How to Adjust to Cost Increases
© 2006 Door & Access Systems
Publish Date: Fall 2006
Author: Bruce McConnell
How to Adjust to Cost Increases
By Bruce McConnell
The recent worldwide steel and fuel cost increases have once again found their way to the door dealer’s doorstep. Just when you thought your revised pricing was fine-tuned for the 2006 busy fall season, this summer’s price increase announcements by nearly all door manufacturers have sent everyone back to the drawing board.
If you are like most dealers, some of your summer fun was spent changing your prices to compensate for the increased material costs from your vendors. This process has been made even more challenging by the fairly volatile economy, nagged by rising fuel prices and world unrest. Both of these continue to contribute to short-term uncertainty for local garage door dealers.
A Successful Pricing Strategy
Raising your prices to stay in step with your vendor material and freight increases is an obvious response. But your long-term profitability, and perhaps survival, will require that you also consider many other cost increases that you have been absorbing (or not passing on to your customers).
The constant challenge is to balance your prices in a way that allows you to maintain a sales volume that sustains profitable operations. Raising your prices too high can steer customers elsewhere, while keeping prices too low may prevent you from making a profit.
In addition, raising all prices across the board may be fine in one segment of your business but detrimental to another. Each segment may thus require a different pricing strategy that results in a healthy and profitable sales mix. Begin by evaluating your retail, new construction, and service segments in both the residential and commercial arenas.

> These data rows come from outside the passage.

Protein biosynthesis > mRNA quality control > Exon Junction complex (EJC) > core components
Tripterygium wilfordii, MapMan bin assignment (PLAZA 5.0)

Identifier: 17.3.1.1
Parent terms: is a Protein biosynthesis > mRNA quality control > Exon Junction complex (EJC)
Child terms with annotated genes: Protein biosynthesis > mRNA quality control > Exon Junction complex (EJC) > core components > helicase component eIF4A3 (2); Protein biosynthesis > mRNA quality control > Exon Junction complex (EJC) > core components > component Magoh (2); Protein biosynthesis > mRNA quality control > Exon Junction complex (EJC) > core components > component Y14 (3); Protein biosynthesis > mRNA quality control > Exon Junction complex (EJC) > core components > component CASC3 (3)

Protein biosynthesis > mRNA quality control > Exon Junction complex (EJC) > core components > helicase component eIF4A3 (2):
- TWI74G0949
- TWI77G0023

Protein biosynthesis > mRNA quality control > Exon Junction complex (EJC) > core components > component Magoh (2):
- TWI23G1276
- TWI59G0764

Protein biosynthesis > mRNA quality control > Exon Junction complex (EJC) > core components > component Y14 (3):
TWI32G0677 TWI34G0098 TWI60G0042

Protein biosynthesis > mRNA quality control > Exon Junction complex (EJC) > core components > component CASC3 (3):
TWI75G0984, TWI12G0521, TWI18G0488
Organism: [Clostridium] clostridioforme 90A6. Proteins placed by automatic annotation (unreviewed entries).

Sub-pathway: CO(2) and NH(3) from carbamoyl phosphate
Step 1 of 1: carbamate kinase (EC 2.7.2.2). Genes: HMPREF1083_05004 (R0B2W3), HMPREF1083_02234 (R0BPL7)
  hydrogencarbonate + NH4(+) + ATP = carbamoyl phosphate + ADP + H2O + H(+) [RHEA:10152]

Pathway: carbamoyl phosphate degradation (metabolic intermediate metabolism) in [Clostridium] clostridioforme 90A6.
Organism: Erysipelothrix piscisicarius. Proteins placed by automatic annotation (unreviewed entries).

Sub-pathway: CO(2) and NH(3) from carbamoyl phosphate
Step 1 of 1: carbamate kinase (EC 2.7.2.2). Genes: arcC (EEI45_06160, A0A3Q8S2W7)
  hydrogencarbonate + NH4(+) + ATP = carbamoyl phosphate + ADP + H2O + H(+) [RHEA:10152]

Pathway: carbamoyl phosphate degradation (metabolic intermediate metabolism) in Erysipelothrix piscisicarius.
Carbamoyl phosphate degradation in Natribacillus halophilus

Class: Metabolic intermediate metabolism. Proteins placed by automatic annotation (unreviewed entries).

Sub-pathway: CO(2) and NH(3) from carbamoyl phosphate
Step 1 of 1: carbamate kinase (EC 2.7.2.2). Genes: SAMN04488123_103342 (A0A1G8LY61)
  hydrogencarbonate + NH4(+) + ATP = carbamoyl phosphate + ADP + H2O + H(+) [RHEA:10152]
A0A452YHU6 (DUF4371 domain-containing protein); A0A452YPY8 (Uncharacterized protein); A0A452ZJK4 (DUF4371 domain-containing protein); A0A452ZWA7 (DUF4371 domain-containing protein); A0A453B9K6 (TTF-type domain-containing protein); A0A453BNY2 (Uncharacterized protein); A0A453BZ03 (Dimer_Tnp_hAT domain-containing protein); A0A453D778 (Dimer_Tnp_hAT domain-containing protein); A0A453DTB8 (DUF4371 domain-containing protein); A0A453F2H3 (Glyco_18 domain-containing protein); A0A453F7R8 (DUF4371 domain-containing protein); A0A453GKS6 (Uncharacterized protein); A0A453GWF7 (TTF-type domain-containing protein); A0A453HBR8 (DUF4371 domain-containing protein); A0A453HGM7 (TTF-type domain-containing protein); A0A453I0Y7 (Uncharacterized protein); A0A453ISC7 (Uncharacterized protein); A0A453IU79 (TTF-type domain-containing protein); A0A453J470 (Uncharacterized protein); A0A453KVH4 (Dimer_Tnp_hAT domain-containing protein); A0A453MYY6 (Peptidase_M14 domain-containing protein); A0A453N733 (Dimer_Tnp_hAT domain-containing protein); A0A453NJ26 (DUF4371 domain-containing protein); A0A453PUU7 (DUF4371 domain-containing protein); A0A453S3K8 (Dimer_Tnp_hAT domain-containing protein); A0A453STJ7 (Dimer_Tnp_hAT domain-containing protein) -> Mixed, incl. Domain of unknown function (DUF4371), and Zn_pept
A0A452YPY8 (Uncharacterized protein); A0A452ZJK4 (DUF4371 domain-containing protein); A0A453BNY2 (Uncharacterized protein); A0A453D778 (Dimer_Tnp_hAT domain-containing protein); A0A453DTB8 (DUF4371 domain-containing protein); A0A453F2H3 (Glyco_18 domain-containing protein); A0A453F7R8 (DUF4371 domain-containing protein); A0A453GKS6 (Uncharacterized protein); A0A453GWF7 (TTF-type domain-containing protein); A0A453HBR8 (DUF4371 domain-containing protein); A0A453HGM7 (TTF-type domain-containing protein); A0A453I0Y7 (Uncharacterized protein); A0A453ISC7 (Uncharacterized protein); A0A453IU79 (TTF-type domain-containing protein); A0A453J470 (Uncharacterized protein); A0A453KVH4 (Dimer_Tnp_hAT domain-containing protein); A0A453MYY6 (Peptidase_M14 domain-containing protein); A0A453N733 (Dimer_Tnp_hAT domain-containing protein); A0A453NJ26 (DUF4371 domain-containing protein); A0A453S3K8 (Dimer_Tnp_hAT domain-containing protein); A0A453STJ7 (Dimer_Tnp_hAT domain-containing protein) -> Mixed, incl. Domain of unknown function (DUF4371), and Zn_pept
A0A452YPY8 (Uncharacterized protein); A0A452ZJK4 (DUF4371 domain-containing protein); A0A453BNY2 (Uncharacterized protein); A0A453DTB8 (DUF4371 domain-containing protein); A0A453F7R8 (DUF4371 domain-containing protein); A0A453GKS6 (Uncharacterized protein); A0A453HBR8 (DUF4371 domain-containing protein); A0A453HGM7 (TTF-type domain-containing protein); A0A453ISC7 (Uncharacterized protein); A0A453IU79 (TTF-type domain-containing protein); A0A453J470 (Uncharacterized protein); A0A453KVH4 (Dimer_Tnp_hAT domain-containing protein); A0A453MYY6 (Peptidase_M14 domain-containing protein); A0A453S3K8 (Dimer_Tnp_hAT domain-containing protein); A0A453STJ7 (Dimer_Tnp_hAT domain-containing protein) -> Mixed, incl. Domain of unknown function (DUF4371), and Zn_pept
A0A452YPY8 (Uncharacterized protein); A0A453HBR8 (DUF4371 domain-containing protein); A0A453HGM7 (TTF-type domain-containing protein); A0A453ISC7 (Uncharacterized protein); A0A453KVH4 (Dimer_Tnp_hAT domain-containing protein) -> Domain of unknown function (DUF4371), and Zinc finger, TTF-type
A0A453BNY2 (Uncharacterized protein); A0A453DTB8 (DUF4371 domain-containing protein); A0A453GKS6 (Uncharacterized protein); A0A453IU79 (TTF-type domain-containing protein); A0A453S3K8 (Dimer_Tnp_hAT domain-containing protein); A0A453STJ7 (Dimer_Tnp_hAT domain-containing protein) -> Mixed, incl. phosphatidylinositol-4-phosphate binding, and Zinc finger in transposases and transcription factors
A0A453D778 (Dimer_Tnp_hAT domain-containing protein); A0A453F2H3 (Glyco_18 domain-containing protein); A0A453GWF7 (TTF-type domain-containing protein); A0A453I0Y7 (Uncharacterized protein); A0A453N733 (Dimer_Tnp_hAT domain-containing protein); A0A453NJ26 (DUF4371 domain-containing protein) -> Mixed, incl. Glyco_18, and Domain of unknown function (DUF4371)
A0A453EDE6 (TTF-type domain-containing protein); A0A453IE32 (Uncharacterized protein); A0A453NYD0 (Uncharacterized protein); A0A453Q1J0 (DUF4371 domain-containing protein); A0A453QSU8 (Dimer_Tnp_hAT domain-containing protein); A0A453SWR1 (DUF4371 domain-containing protein) -> Domain of unknown function (DUF4371), and Zinc finger, TTF-type
A0A452XDF1 (Uncharacterized protein); A0A452XDH7 (Str_synth domain-containing protein); A0A452XDI4 (Str_synth domain-containing protein); A0A452XDK2 (Str_synth domain-containing protein); A0A452XDL4 (Str_synth domain-containing protein); A0A452XDS2 (Str_synth domain-containing protein); A0A452XDW7 (Str_synth domain-containing protein); A0A452XEV5 (Str_synth domain-containing protein); A0A452XLF6 (Uncharacterized protein); A0A452XV91 (Uncharacterized protein); A0A452Y2U3 (Uncharacterized protein); A0A452YSK0 (Str_synth domain-containing protein); A0A452YUI9 (Uncharacterized protein); A0A453A406 (Tr-type G domain-containing protein); A0A453A425 (Tr-type G domain-containing protein); A0A453AE90 (Uncharacterized protein); A0A453AIC7 (Str_synth domain-containing protein); A0A453AIF4 (Str_synth domain-containing protein); A0A453AIH4 (Str_synth domain-containing protein); A0A453AR44 (OBG-type G domain-containing protein); A0A453B3X9 (HD domain-containing protein); A0A453B401 (Str_synth domain-containing protein); A0A453B5V8 (Uncharacterized protein); A0A453BQG9 (Str_synth domain-containing protein); A0A453BRR5 (Exonuclease domain-containing protein); A0A453BVQ4 (Uncharacterized protein); A0A453C6Q0 (50S ribosomal protein L20); A0A453D7P3 (Exonuclease domain-containing protein); A0A453FLJ4 (Uncharacterized protein); A0A453FLJ7 (Uncharacterized protein); A0A453FNE4 (Exonuclease domain-containing protein); A0A453G8V2 (Uncharacterized protein); A0A453GQD8 (Str_synth domain-containing protein); A0A453HTK2 (OBG-type G domain-containing protein); A0A453I4C2 (HD domain-containing protein); A0A453IGA6 (Str_synth domain-containing protein); A0A453IRL4 (Uncharacterized protein); A0A453J361 (Uncharacterized protein); A0A453JFE4 (Uncharacterized protein); A0A453KTT8 (HD domain-containing protein); A0A453LRA3 (Str_synth domain-containing protein); A0A453M158 (Uncharacterized protein); A0A453M3V7 (OBG-type G domain-containing protein); A0A453MEK1 (Uncharacterized protein); A0A453PBU5 (HD domain-containing protein); A0A453Q473 (Exonuclease domain-containing protein); A0A453QK42 (Uncharacterized protein); A0A453QKH7 (Str_synth domain-containing protein); A0A453QL35 (Str_synth domain-containing protein); A0A453QL40 (Str_synth domain-containing protein); A0A453QRA5 (Uncharacterized protein); A0A453QWA1 (Uncharacterized protein); A0A453SKD4 (Str_synth domain-containing protein); A0A453T092 (Tr-type G domain-containing protein); A0A453TBB8 (Uncharacterized protein); A0A453TBE6 (Uncharacterized protein) -> Mixed, incl. Strictosidine synthase activity, and Ribosome-binding factor A
MapMan bin: Nutrient uptake > sulfur assimilation > sulfite detoxification
Species: Lolium perenne
Database: MapMan bin assignment (PLAZA 5.0)
Identifier: 25.2.2
Parent terms: is a Nutrient uptake > sulfur assimilation
Child terms with annotated genes: Nutrient uptake > sulfur assimilation > sulfite detoxification > sulfite oxidase (1)

Nutrient uptake > sulfur assimilation > sulfite detoxification > sulfite oxidase (1):
- V3.Lp_chr7_0.1G4060
# Estradiol 17-beta-dehydrogenase 1 (Hsd17b1, UniProt P51657)

Organism: Rattus norvegicus
EC: 1.1.1.62

## Function
Favors the reduction of estrogens and androgens. Uses preferentially NADH.

## Reactions catalysed
Estradiol + NADP <=> Estrone + NADPH
Estrone + NADPH + Hydrogen Ion <=> Estradiol + NADP
16a-Hydroxyestrone + NADH + Hydrogen Ion <=> Estriol + NAD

It is important that you stay true to your own profit objectives. Don’t ignore local economic and competitive pressures, but don’t let them be the primary reason for establishing your prices.
Your prices and rates should be set at the highest level possible. In addition to covering the door vendor costs above, the new prices must also cover the many increases in your overhead expenses such as payroll, insurance, utilities, and operational vehicle costs. Any increase in expenses must be compensated for, either by cutting other costs or by raising your prices.
Getting a higher price often requires that you put more emphasis and energy into explaining the added value that you uniquely provide. Price only represents a portion of the value that you offer. Reliability, quality, and safety are also important to the customer.
Try Alternative Products
If your ability to raise prices is limited, which is especially true in the builder segment, then you may need to consider an alternative or lower-cost product that still meets the needs of these customers. Whether this is done with the same or different manufacturer, give consideration to the quality, installation efficiency, and serviceability aspects so that you still meet your customers’ expectations.
Don’t be afraid to ask your vendors for additional pricing assistance for your key accounts or large volume customers. Vendors are facing similar challenges, and are often receptive to maintaining relationships with their volume accounts, too.
Spread the Burden
If you have a diversified sales mix, just raising residential door prices may only achieve part of your desired average gross margin increase. Price limitations set by your customers may make it difficult to achieve your desired margins through one segment alone.
For this reason, you should increase your service rates, parts prices, and applicable trip charges. This will help you spread the burden of increased costs over all segments, rather than burdening just one. Getting a little more out of each transaction, both small and large, can contribute greatly to the bottom line.
Failure to Raise Prices
An increase of some sort is critical, whether you raise your prices to cover all your business costs or just those in vendor materials. Failure to raise your prices in a timely manner can be very detrimental to your overall profitability.
Left unchecked, a 5 percent increase from your vendor will reduce your gross margin rate by the same amount. Few businesses can take a hit like that in today’s environment.
Understand Your Costs
There are many ways to develop a price for your products. Regardless of what formula you use, you must know your true costs before changing your prices. If you know how your material, freight, and labor costs affect your prices, you will be better able to adjust your prices more effectively.